A nova previsão constitucional, em seu artigo 23, trouxe um sistema de cotas por dependente aplicável tanto às pensão dos Regimes Próprios, quanto ao Regime Geral de Previdência Social. Destarte, a pensão por morte será equivalente a uma cota familiar de 50% do valor da aposentadoria recebida pelo segurado ou servidor ou daquela a que teria direito se fosse aposentado por incapacidade permanente na data do óbito, acrescida de cotas de 10 pontos percentuais por dependente, até o máximo de 100%.

Ressalte-se que o cálculo da aposentadoria por invalidez (agora denominada aposentadoria por incapacidade permanente) foi alterado pela EC nº 103/2019, de modo que o artigo 26, § 2º dispõe que seu valor corresponderá a 60% da média aritmética de todo o período contributivo desde julho de 1994, com acréscimo de 2 pontos percentuais para cada ano de contribuição que exceder o tempo de 20 anos de contribuição. Exceção a esta regra se dá nos casos em que a aposentadoria por incapacidade permanente decorrer de acidente de trabalho, de doença profissional e de doença do trabalho, ocasião em que o benefício corresponderá a 100% da média aritmética.

Em relação ao percentual de cotas, a título exemplificativo, os cônjuges e companheiros, enquanto dependentes únicos do segurado falecido, receberão o equivalente a 60% da aposentadoria do de cujus. Todavia, a possibilidade de recebimento de 100% do valor da aposentadoria ocorrerá quando o segurado instituidor possuir a partir de cinco dependentes, como na hipótese de ter deixado uma esposa e quatro filhos menores de 21 anos.

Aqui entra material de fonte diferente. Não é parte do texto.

Curated lipid reactions of one Homo sapiens enzyme (SwissLipids):

- 1 O2 + 1 anandamide + 1 FMNH2 => 1 FMN + 1 N-(14,15-epoxy-5Z,8Z,11Z-eicosatrienoyl)-ethanolamine + 1 H2O + 1 H+ [RHEA:53149]

This is CYP4X1 (Cytochrome P450 4X1, Q8N118), Homo sapiens.
- [the compound deficiency co-treated with Blood Glucose deficiency] results in increased astrocyte activation, in CA1 Region, Hippocampal (PMID 25727173)
- [the compound deficiency co-treated with Blood Glucose deficiency] results in increased astrocyte activation, in CA3 Region, Hippocampal (PMID 25727173)
- Resveratrol inhibits the reaction [[the compound deficiency co-treated with Blood Glucose deficiency] results in increased astrocyte activation], in CA1 Region, Hippocampal (PMID 25727173)
- N-(oxo-5,6-dihydrophenanthridin-2-yl)-N,N-dimethylacetamide hydrochloride inhibits the reaction [[the compound deficiency co-treated with Blood Glucose deficiency] results in increased ATP metabolic process], in Lung (PMID 25221900)
- N-(oxo-5,6-dihydrophenanthridin-2-yl)-N,N-dimethylacetamide hydrochloride inhibits the reaction [[[the compound deficiency co-treated with Blood Glucose deficiency] results in increased ATP metabolic process] which results in decreased abundance of Adenosine Triphosphate], in Lung (PMID 25221900)
- [the compound deficiency co-treated with Blood Glucose deficiency] results in increased ATP metabolic process, in Lung (PMID 25221900)
- [the compound deficiency co-treated with the compound] results in increased ATP metabolic process, in Myocardium (PMID 34358556)
- [[the compound deficiency co-treated with the compound] results in increased ATP metabolic process] which results in decreased abundance of Adenosine Triphosphate, in Myocardium (PMID 34358556)
- sappanone A inhibits the reaction [[the compound deficiency co-treated with the compound] results in increased ATP metabolic process], in Myocardium (PMID 34358556)
- sappanone A inhibits the reaction [[[the compound deficiency co-treated with the compound] results in increased ATP metabolic process] which results in decreased abundance of Adenosine Triphosphate], in Myocardium (PMID 34358556)
- the compound deficiency results in decreased autophagy, in Myoblasts, Cardiac, Cell Line (PMID 28983604)
- sanggenone C inhibits the reaction [the compound deficiency results in decreased autophagy], in Myoblasts, Cardiac, Cell Line (PMID 28983604)
- the compound deficiency results in increased blood vessel remodeling, in Pulmonary Artery (PMID 34478853)
- the compound deficiency results in decreased calcium ion export across plasma membrane, in Myocytes, Cardiac, Cells, Cultured (PMID 25937560)
- Trimetazidine inhibits the reaction [the compound deficiency results in decreased calcium ion export across plasma membrane], in Myocytes, Cardiac, Cells, Cultured (PMID 25937560)
- 2-(4-methoxyphenyl)ethyl-2-acetamido-2-deoxyglucopyranoside inhibits the reaction [[the compound co-treated with Glucose deficiency] results in increased calcium ion import], in Hippocampus, Neurons, Cells, Cultured (PMID 24726522)
- [the compound co-treated with Glucose deficiency] results in increased calcium ion import, in Hippocampus, Neurons, Cells, Cultured (PMID 24726522)
- rhodioloside inhibits the reaction [[the compound co-treated with Glucose deficiency] results in increased calcium ion import], in Hippocampus, Neurons, Cells, Cultured (PMID 24726522)
- 2,3-dioxo-6-nitro-7-sulfamoylbenzo(f)quinoxaline inhibits the reaction [[the compound deficiency co-treated with Glucose deficiency] results in increased calcium-mediated signaling], in Oligodendroglia (PMID 15128855)
- [Glucose deficiency co-treated with the compound deficiency] results in increased calcium-mediated signaling, in Oligodendroglia (PMID 15128855)
- the compound deficiency results in increased calcium-mediated signaling, in Pulmonary Artery, Muscle, Smooth, Vascular (PMID 15155272)
- Sildenafil Citrate inhibits the reaction [the compound deficiency results in increased calcium-mediated signaling], in Pulmonary Artery, Muscle, Smooth, Vascular (PMID 15155272)
- Topiramate inhibits the reaction [[the compound deficiency co-treated with Glucose deficiency] results in increased calcium-mediated signaling], in Oligodendroglia (PMID 15128855)
- [the compound deficiency co-treated with Blood Glucose deficiency] results in increased cAMP metabolic process, in Hippocampus (PMID 34174262)
- [[the compound deficiency co-treated with Blood Glucose deficiency] results in increased cAMP metabolic process] which results in decreased abundance of Cyclic AMP, in Hippocampus (PMID 34174262)
- Prasugrel Hydrochloride inhibits the reaction [[the compound deficiency co-treated with Blood Glucose deficiency] results in increased cAMP metabolic process], in Hippocampus (PMID 34174262)
- Prasugrel Hydrochloride inhibits the reaction [[[the compound deficiency co-treated with Blood Glucose deficiency] results in increased cAMP metabolic process] which results in decreased abundance of Cyclic AMP], in Hippocampus (PMID 34174262)
- the compound deficiency results in increased cardiac muscle hypertrophy, in Heart Ventricles (PMID 24899690)
- NGF protein affects the reaction [Quercetin affects the reaction [the compound deficiency affects cell cycle checkpoint signaling]], in Pulmonary Artery, Myocytes, Smooth Muscle (PMID 26476374)
- the compound deficiency affects cell cycle checkpoint signaling, in Pulmonary Artery, Myocytes, Smooth Muscle (PMID 26476374)
- Quercetin affects the reaction [the compound deficiency affects cell cycle checkpoint signaling], in Pulmonary Artery, Myocytes, Smooth Muscle (PMID 26476374)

Atente para o quadro abaixo:

Uma das exceções à norma, disposta no art. 23, § 2º da EC 103/2019, versa sobre a hipótese de existir dependente inválido ou com deficiência intelectual, mental ou grave, ocasião em que o valor da pensão por morte será equivalente a 100% da aposentadoria recebida pelo segurado ou servidor ou daquela a que teria direito se fosse aposentado por incapacidade permanente na data do óbito, até o limite máximo de benefícios do RGPS. O valor que ultrapassar o teto do Regime Geral será calculado a partir de uma cota familiar de 50% acrescida de cotas de 10 pontos percentuais por dependente, até o máximo de 100% por cento.

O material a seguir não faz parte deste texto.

st8sia3 (ZFIN:ZDB-GENE-060228-4)
Organism: Danio rerio
Type: Gene Ontology causal activity model

Annotated activities:
- st8sia3 has alpha-N-acetylneuraminate alpha-2,8-sialyltransferase activity [sequence similarity: PMID 15843597]
- st8sia3 acts causally upstream of or within muscle organ development [mutant phenotype: PMID 18265011]
- st8sia3 acts causally upstream of or within muscle cell cellular homeostasis [mutant phenotype: PMID 18265011]
MRGPRX2-mediated signaling via G-alpha-q (phospholipase c-activating, IP3, DAG) following activation by opioids (Human).
Organism: Homo sapiens
Type: Gene Ontology causal activity model

Steps, upstream to downstream:
1. G protein-coupled opioid receptor activity, enabled by MRGPRX2 [PMID 28288109]
   input: GNAQ [PMID 28288109]
   occurs in: plasma membrane (part of mast cell) [PMID 34789875]
   part of: phospholipase C-activating G protein-coupled receptor signaling pathway (part of mast cell degranulation) [PMID 28288109]
   directly positively regulates (+) step 2 (GNAQ G protein activity) [PMID 37591889]

2. G protein activity, enabled by GNAQ [PMID 37991948]
   occurs in: plasma membrane [PMID 19001095]
   part of: phospholipase C-activating G protein-coupled receptor signaling pathway (part of mast cell degranulation) [PMID 37991948]
   directly positively regulates (+) step 3 (PLCB3 phosphatidylinositol-4,5-bisphosphate phospholipase C activity) [PMID 37991948]

3. phosphatidylinositol-4,5-bisphosphate phospholipase C activity, enabled by PLCB3 [PMID 9188725]
   occurs in: cytoplasm [PMID 29122926]
   output: 1D-myo-inositol 1,4,5-trisphosphate(6-) [PMID 9188725]; 1,2-diacyl-sn-glycerol [PMID 9188725]
   part of: phospholipase C-activating G protein-coupled receptor signaling pathway [PMID 20966218]

Gene products: GNAQ, MRGPRX2, PLCB3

Outra exceção à regra, no âmbito dos Regimes Próprios de Previdência Social (RPPS), o art. 10º, § 6º dispõe que a pensão por morte devida aos dependentes do policial civil, do policial legislativo e dos ocupantes dos cargos de agente federal penitenciário ou socioeducativo decorrente de agressão sofrida no exercício ou em razão da função será vitalícia para o cônjuge ou companheiro e equivalente à remuneração do cargo.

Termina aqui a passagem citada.